## TASK OBJECTIVE
All of the data below should be output exactly as given.

## SUPPLIED MATERIAL
Column: mmc3.xlsx-Hemato-endothelial_S1_EBs_d7-Unnamed_4
Caption: cluster based on the expression of key marker genes (adjusted p value < 0.05) (**Table S3**)  Table S3. scRNA-Seq Marker List for EBs d2, Related to Figure 4
Genes (314): ACTL6A ACTR1A ADGRL4 AFAP1L1 AKAP13 ANLN ANP32E ANTXR2 ARHGAP11A ARHGDIB ARL4A ARL6IP1 ARPC1B ARPC5 ASF1B ASH2L ASPM ATAD2 ATG4A AURKA AURKB BIN1 BIRC5 BLM BORA BRCA2 BRIP1 BTBD10 BTK BUB1 BUB1B BUB3 CALCRL CALM1 CAP1 CAPN2 CCNA2 CCNB1 CCNB2 CCNF CCRL2 CD34 CD40 CD47 CD69 CDC20 CDC25C CDC27 CDC37 CDC45 CDCA2 CDCA3 CDCA4 CDCA5 CDCA8 CDH13 CDH5 CDK1 CDKN3 CENPE CENPF CENPK CENPL CENPU CERS2 CIP2A CKAP2 CKAP2L CKAP5 CKS1B CKS2 CLEC1A CLIC1 CNRIP1 CNTRL COPS8 CORO1C COTL1 CPAP CPB1 CR1L CRHBP CRIP2 CRTAP CTNNB1 CTNNBL1 DAAM1 DARS2 DDIAS DDX39A DEPDC1 DEPDC1B DERA DLGAP5 DNAJC9 DTYMK DYRK4 DYSF ECSCR ECT2 EFNA1 EGFL7 ELF1 ELK3 ELMO1 ELOVL1 ERG ESAM ESCO2 ETS1 EZH2 F2R F2RL2 FANCD2 FANCI FAR2 FBXO5 FDPS FIRRM FKBP1A FLI1 FLT1 G2E3 GABPB1 GAS2L3 GGH GMFG GNAI1 GNG11 GPSM2 GTSE1 H2AZ1 H4C3 HADHB HAUS3 HHEX HJURP HLA-E HMGB2 HMGN2 HMMR HNRNPA2B1 HOPX HOXA9 HSPA1A HSPA1B HYAL2 ICAM2 IDH2 IER3IP1 IFI16 IFNGR1 IGFBP4 ITGA8 JAK1 JAM3 JPT1 KBTBD2 KIAA0586 KIF11 KIF15 KIF18A KIF20A KIF20B KIF22 KIF23 KIF2C KIF4A KIF5B KLF6 KNL1 KNSTRN KPNA2 LAPTM5 LBR LCORL LIMCH1 LPL LRRC40 MAD2L1 MEF2C MELK MIS18BP1 MKI67 MMRN1 MPP1 MSN MYCT1 MYL12A MYZAP NCAPD2 NCAPG NCAPH NDC80 NEDD1 NEK2 NEK3 NID1 NUF2 NUP107 NUSAP1 OBI1 PALM2AKAP2 PARPBP PBK PDE4B PECAM1 PIMREG PLK1 PLK2 PLK4 PPP2R3C PRC1 PRCP PROCR PSMD10 PSRC1 PTTG1 RAB11A RACGAP1 RAD21 RAD51 RAD51AP1 RAD54B RALA RALB RAMP2 RAP1B RAP1GDS1 RASGRP3 RB1 RBBP7 RDX RECK REEP4 RHAG RHNO1 RHOA RHOC RNASE1 RRM1 RRM2 S100A16 S1PR1 SACK1D SAE1 SAMSN1 SCLT1 SETX SGO1 SGO2 SHCBP1 SKA3 SLC18A1 SMAGP SMC1A SMC2 SMC4 SMTNL1 SOST SPAG5 SPC24 SPC25 SPDL1 SPIN4 SPOCK3 SPTAN1 SPTBN1 STIL STIP1 STMN1 SYNE2 TACC3 TBC1D4 TDP1 TEK TFPI TFPI2 THSD1 TIMP1 TIMP3 TK1 TM4SF1 TM4SF18 TMEM106C TMEM123 TNFAIP1 TOP2A TPM3 TPX2 TRIM59 TRIP13 TROAP TSC22D3 TSPAN13 TTK TUBA1A TUBA1B TUBA1C TUBB TUBB4B TUBB6 TYMS U2SURP UBC UBE2C UBE2T UBR7 VAMP5 VDAC3 VRK1 WASF1 ZEB2 ZWINT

## WRITTEN SOLUTION
Column: mmc3.xlsx-Hemato-endothelial_S1_EBs_d7-Unnamed_4
Caption: cluster based on the expression of key marker genes (adjusted p value < 0.05) (**Table S3**)  Table S3. scRNA-Seq Marker List for EBs d2, Related to Figure 4
Genes (314): ACTL6A ACTR1A ADGRL4 AFAP1L1 AKAP13 ANLN ANP32E ANTXR2 ARHGAP11A ARHGDIB ARL4A ARL6IP1 ARPC1B ARPC5 ASF1B ASH2L ASPM ATAD2 ATG4A AURKA AURKB BIN1 BIRC5 BLM BORA BRCA2 BRIP1 BTBD10 BTK BUB1 BUB1B BUB3 CALCRL CALM1 CAP1 CAPN2 CCNA2 CCNB1 CCNB2 CCNF CCRL2 CD34 CD40 CD47 CD69 CDC20 CDC25C CDC27 CDC37 CDC45 CDCA2 CDCA3 CDCA4 CDCA5 CDCA8 CDH13 CDH5 CDK1 CDKN3 CENPE CENPF CENPK CENPL CENPU CERS2 CIP2A CKAP2 CKAP2L CKAP5 CKS1B CKS2 CLEC1A CLIC1 CNRIP1 CNTRL COPS8 CORO1C COTL1 CPAP CPB1 CR1L CRHBP CRIP2 CRTAP CTNNB1 CTNNBL1 DAAM1 DARS2 DDIAS DDX39A DEPDC1 DEPDC1B DERA DLGAP5 DNAJC9 DTYMK DYRK4 DYSF ECSCR ECT2 EFNA1 EGFL7 ELF1 ELK3 ELMO1 ELOVL1 ERG ESAM ESCO2 ETS1 EZH2 F2R F2RL2 FANCD2 FANCI FAR2 FBXO5 FDPS FIRRM FKBP1A FLI1 FLT1 G2E3 GABPB1 GAS2L3 GGH GMFG GNAI1 GNG11 GPSM2 GTSE1 H2AZ1 H4C3 HADHB HAUS3 HHEX HJURP HLA-E HMGB2 HMGN2 HMMR HNRNPA2B1 HOPX HOXA9 HSPA1A HSPA1B HYAL2 ICAM2 IDH2 IER3IP1 IFI16 IFNGR1 IGFBP4 ITGA8 JAK1 JAM3 JPT1 KBTBD2 KIAA0586 KIF11 KIF15 KIF18A KIF20A KIF20B KIF22 KIF23 KIF2C KIF4A KIF5B KLF6 KNL1 KNSTRN KPNA2 LAPTM5 LBR LCORL LIMCH1 LPL LRRC40 MAD2L1 MEF2C MELK MIS18BP1 MKI67 MMRN1 MPP1 MSN MYCT1 MYL12A MYZAP NCAPD2 NCAPG NCAPH NDC80 NEDD1 NEK2 NEK3 NID1 NUF2 NUP107 NUSAP1 OBI1 PALM2AKAP2 PARPBP PBK PDE4B PECAM1 PIMREG PLK1 PLK2 PLK4 PPP2R3C PRC1 PRCP PROCR PSMD10 PSRC1 PTTG1 RAB11A RACGAP1 RAD21 RAD51 RAD51AP1 RAD54B RALA RALB RAMP2 RAP1B RAP1GDS1 RASGRP3 RB1 RBBP7 RDX RECK REEP4 RHAG RHNO1 RHOA RHOC RNASE1 RRM1 RRM2 S100A16 S1PR1 SACK1D SAE1 SAMSN1 SCLT1 SETX SGO1 SGO2 SHCBP1 SKA3 SLC18A1 SMAGP SMC1A SMC2 SMC4 SMTNL1 SOST SPAG5 SPC24 SPC25 SPDL1 SPIN4 SPOCK3 SPTAN1 SPTBN1 STIL STIP1 STMN1 SYNE2 TACC3 TBC1D4 TDP1 TEK TFPI TFPI2 THSD1 TIMP1 TIMP3 TK1 TM4SF1 TM4SF18 TMEM106C TMEM123 TNFAIP1 TOP2A TPM3 TPX2 TRIM59 TRIP13 TROAP TSC22D3 TSPAN13 TTK TUBA1A TUBA1B TUBA1C TUBB TUBB4B TUBB6 TYMS U2SURP UBC UBE2C UBE2T UBR7 VAMP5 VDAC3 VRK1 WASF1 ZEB2 ZWINT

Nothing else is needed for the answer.